L’alcool comme accélérateur de démence
Plus de huit Belges sur dix de plus de 15 ans déclarent avoir bu au cours de l’année écoulée. Parmi eux, la moyenne tourne autour de onze verres par semaine, alors que les recommandations officielles fixent le seuil de consommation à faible risque à dix verres au maximum. Dès que ce seuil est franchi, la consommation est considérée comme à risque. On estime que 6% de la population belge dépasse ce cap. Un sur dix présente une consommation qualifiée de «problématique», et près de 9% pratiquent chaque semaine des épisodes de binge drinking, définis par au moins six verres en une seule occasion.

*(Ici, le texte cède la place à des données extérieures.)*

Targets supported by RNA-Seq (144):
- ABCD1 (ATP binding cassette subfamily D member 1)
- ABCG1 (ATP binding cassette subfamily G member 1)
- ABTB1 (ankyrin repeat and BTB domain containing 1)
- ACAP3 (ArfGAP with coiled-coil, ankyrin repeat and PH domains 3)
- ADAMTS10 (ADAM metallopeptidase with thrombospondin type 1 motif 10)
- ADGRG1 (adhesion G protein-coupled receptor G1)
- AKR1C1 (aldo-keto reductase family 1 member C1)
- ALCAM (activated leukocyte cell adhesion molecule)
- ALDH3A1 (aldehyde dehydrogenase 3 family member A1)
- ALS2CL (ALS2 C-terminal like)
- AMMECR1 (AMMECR nuclear protein 1)
- ANPEP (alanyl aminopeptidase, membrane)
- AQP1 (aquaporin 1 (Colton blood group))
- ARL13B (ARF like GTPase 13B)
- ARL5A (ARF like GTPase 5A)
- BMAL2 (basic helix-loop-helix ARNT like 2)
- BMPER (BMP binding endothelial regulator)
- CAST (calpastatin)
- CLCN5 (Cl-/H+ antiporter 5)
- CLDN12 (claudin 12)
- CLEC18C (C-type lectin domain family 18 member C)
- CLMP (CXADR like cell adhesion molecule)
- CNOT9 (CCR4-NOT transcription complex subunit 9)
- COL15A1 (collagen type XV alpha 1 chain)
- COL4A1 (collagen type IV alpha 1 chain)
- CORO2A (coronin 2A)
- CRYBG1 (crystallin beta-gamma domain containing 1)
- CYB561A3 (cytochrome b561 family member A3)
- CYP2S1 (cytochrome P450 family 2 subfamily S member 1)
- DYNLT3 (dynein light chain Tctex-type 3)
- EMB (embigin)
- ENTPD4 (ectonucleoside triphosphate diphosphohydrolase 4)
- ENTREP3 (endosomal transmembrane epsin interactor 3)
- FAM13C (family with sequence similarity 13 member C)
- FAM199X (family with sequence similarity 199, X-linked)
- FBN1 (fibrillin 1)
- FKBP7 (FKBP prolyl isomerase 7)
- FOXE1 (forkhead box E1)
- FOXF2 (forkhead box F2)
- FOXL1 (forkhead box L1)
- GAN (gigaxonin)
- GCLM (glutamate-cysteine ligase modifier subunit)
- GFPT2 (glutamine--fructose-6-phosphate transaminase 2)
- GIPC3 (GIPC PDZ domain containing family member 3)
- GLP2R (glucagon like peptide 2 receptor)
- GNE (glucosamine (UDP-N-acetyl)-2-epimerase/N-acetylmannosamine kinase)
- GNPNAT1 (glucosamine-phosphate N-acetyltransferase 1)
- GPAT3 (glycerol-3-phosphate acyltransferase 3)
- GPR180 (G protein-coupled receptor 180)
- HAS2 (hyaluronan synthase 2)
- HGSNAT (heparan-alpha-glucosaminide N-acetyltransferase)
- HLTF (helicase like transcription factor)
- HMMR (hyaluronan mediated motility receptor)
- HR (HR lysine demethylase and nuclear receptor corepressor)
- IGF1 (insulin like growth factor 1)
- IGFBP5 (insulin like growth factor binding protein 5)
- ITGB4 (integrin subunit beta 4)
- KCNJ12 (potassium inwardly rectifying channel subfamily J member 12)
- KCNN4 (potassium calcium-activated channel subfamily N member 4)
- KCTD12 (potassium channel tetramerization domain containing 12)
- KCTD16 (potassium channel tetramerization domain containing 16)
- LAMB3 (laminin subunit beta 3)
- LBH (LBH regulator of Wnt signaling pathway)
- LDLRAD3 (low density lipoprotein receptor class A domain containing 3)
- LDLRAD4 (low density lipoprotein receptor class A domain containing 4)
- LGR5 (leucine rich repeat containing G protein-coupled receptor 5)
- LGR6 (leucine rich repeat containing G protein-coupled receptor 6)
- LOX (lysyl oxidase)
- MAGT1 (magnesium transporter 1)
- MAP3K2 (mitogen-activated protein kinase kinase kinase 2)
- MAP3K20 (mitogen-activated protein kinase kinase kinase 20)
- MAP3K6 (mitogen-activated protein kinase kinase kinase 6)
- MBLAC2 (metallo-beta-lactamase domain containing 2)
- MEGF6 (multiple EGF like domains 6)
- MELK (maternal embryonic leucine zipper kinase)
- MICAL2 (microtubule associated monooxygenase, calponin and LIM domain containing 2)
- MISP (mitotic spindle positioning)
- MLLT3 (MLLT3 super elongation complex subunit)
- MRPL34 (mitochondrial ribosomal protein L34)
- MUC16 (mucin 16, cell surface associated)
- MUC5AC (mucin 5AC, oligomeric mucus/gel-forming)
- MYO1E (myosin IE)
- MYO1G (myosin IG)
- NEFH (neurofilament heavy chain)
- NFATC4 (nuclear factor of activated T cells 4)
- NRP2 (neuropilin 2)
- NSMAF (neutral sphingomyelinase activation associated factor)
- NTN4 (netrin 4)
- P4HA3 (prolyl 4-hydroxylase subunit alpha 3)
- PCSK1 (proprotein convertase subtilisin/kexin type 1)
- PDLIM7 (PDZ and LIM domain 7)
- PGM2L1 (phosphoglucomutase 2 like 1)
- PI4K2B (phosphatidylinositol 4-kinase type 2 beta)
- PINK1 (PTEN induced kinase 1)
- PINX1 (PIN2 (TERF1) interacting telomerase inhibitor 1)
- PITPNM3 (PITPNM family member 3)
- PLA2R1 (phospholipase A2 receptor 1)
- PLEKHA2 (pleckstrin homology domain containing A2)
- PLPPR2 (phospholipid phosphatase related 2)
- PLXDC2 (plexin domain containing 2)
- PLXNA2 (plexin A2)
- PNRC2 (proline rich nuclear receptor coactivator 2)
- POGLUT2 (protein O-glucosyltransferase 2)
- PPP6R3 (protein phosphatase 6 regulatory subunit 3)
- PSMD5 (proteasome 26S subunit, non-ATPase 5)
- PTPRB (protein tyrosine phosphatase receptor type B)
- RAB27B (RAB27B, member RAS oncogene family)
- RALGPS2 (Ral GEF with PH domain and SH3 binding motif 2)
- RASA4 (RAS p21 protein activator 4)
- RCOR1 (REST corepressor 1)
- RNF130 (ring finger protein 130)
- RNGTT (RNA guanylyltransferase and 5'-phosphatase)
- RPIA (ribose 5-phosphate isomerase A)
- SEPTIN10 (septin 10)
- SERPINE1 (serpin family E member 1)
- SGMS2 (sphingomyelin synthase 2)
- SGTB (small glutamine rich tetratricopeptide repeat co-chaperone beta)
- SH3BP2 (SH3 domain binding protein 2)
- SLC1A1 (solute carrier family 1 member 1)
- SLC27A4 (solute carrier family 27 member 4)
- SLFN5 (schlafen family member 5)
- SMG9 (SMG9 nonsense mediated mRNA decay factor)
- STEAP3 (STEAP3 metalloreductase)
- STK38L (serine/threonine kinase 38 like)
- SULF2 (sulfatase 2)
- SUSD5 (sushi domain containing 5)
- SYNC (syncoilin, intermediate filament protein)
- TGFBR3 (transforming growth factor beta receptor 3)
- TMC7 (transmembrane channel like 7)
- TMEM43 (transmembrane protein 43)
- TMTC1 (transmembrane O-mannosyltransferase targeting cadherins 1)
- TNS4 (tensin 4)
- TRABD2B (TraB domain containing 2B)
- TRDMT1 (tRNA aspartic acid methyltransferase 1)
- TRUB1 (TruB pseudouridine synthase family member 1)
- TSC22D3 (TSC22 domain family member 3)
- TSHZ2 (teashirt zinc finger homeobox 2)
- TYW3 (tRNA-yW synthesizing protein 3 homolog)
- USP40 (ubiquitin specific peptidase 40)
- VAMP7 (vesicle associated membrane protein 7)
- VANGL1 (VANGL planar cell polarity protein 1)
- VASN (vasorin)
- WLS (Wnt ligand secretion mediator)
- ZCCHC24 (zinc finger CCHC-type containing 24)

En 2021, plus de 4.000 décès en Belgique ont été attribués à l’alcool, qu’il s’agisse de cirrhose, de cancers ou de troubles directement liés à la dépendance. L’épidémiologiste Carole Dufouil voit dans ces chiffres un contexte où le syndrome de Korsakoff risque de devenir plus courant. «Une population habituée à dépasser les taux de consommations d’alcool conseillés est plus sujette aux conséquences sur sa mémoire. Nos recherches montrent que l’alcool peut précipiter l’apparition des maladies neurodégénératives et accélérer leur progression en augmentant les dommages structurels et fonctionnels dans le cerveau. De tels résultats interpellent sur les dangers de l’alcool. Ils suggèrent que des mesures préventives plus fortes pourraient contribuer à réduire le risque de démences, ainsi que leur coût social et financier.»
La chercheuse souligne aussi que l’échelle des données hospitalières permet aujourd’hui de mettre en évidence l’impact concret de l’alcool sur les démences. Le syndrome de Korsakoff apparaît alors comme la partie émergée d’un iceberg plus large, celui des maladies liées à une consommation excessive et prolongée. «La mémoire n’est pas seulement une fonction cognitive. Elle est le socle de l’identité, du lien social. Le syndrome de Korsakoff montre que ce socle peut être brisé, mais que la prévention et la vigilance peuvent l’enrayer. Le syndrome de Korsakoff n’est pas non plus une fatalité liée au vieillissement. C’est l’aboutissement d’une carence évitable. La rapidité du traitement et la vigilance en prévention conditionnent la trajectoire du malade», conclut Carole Dufouil.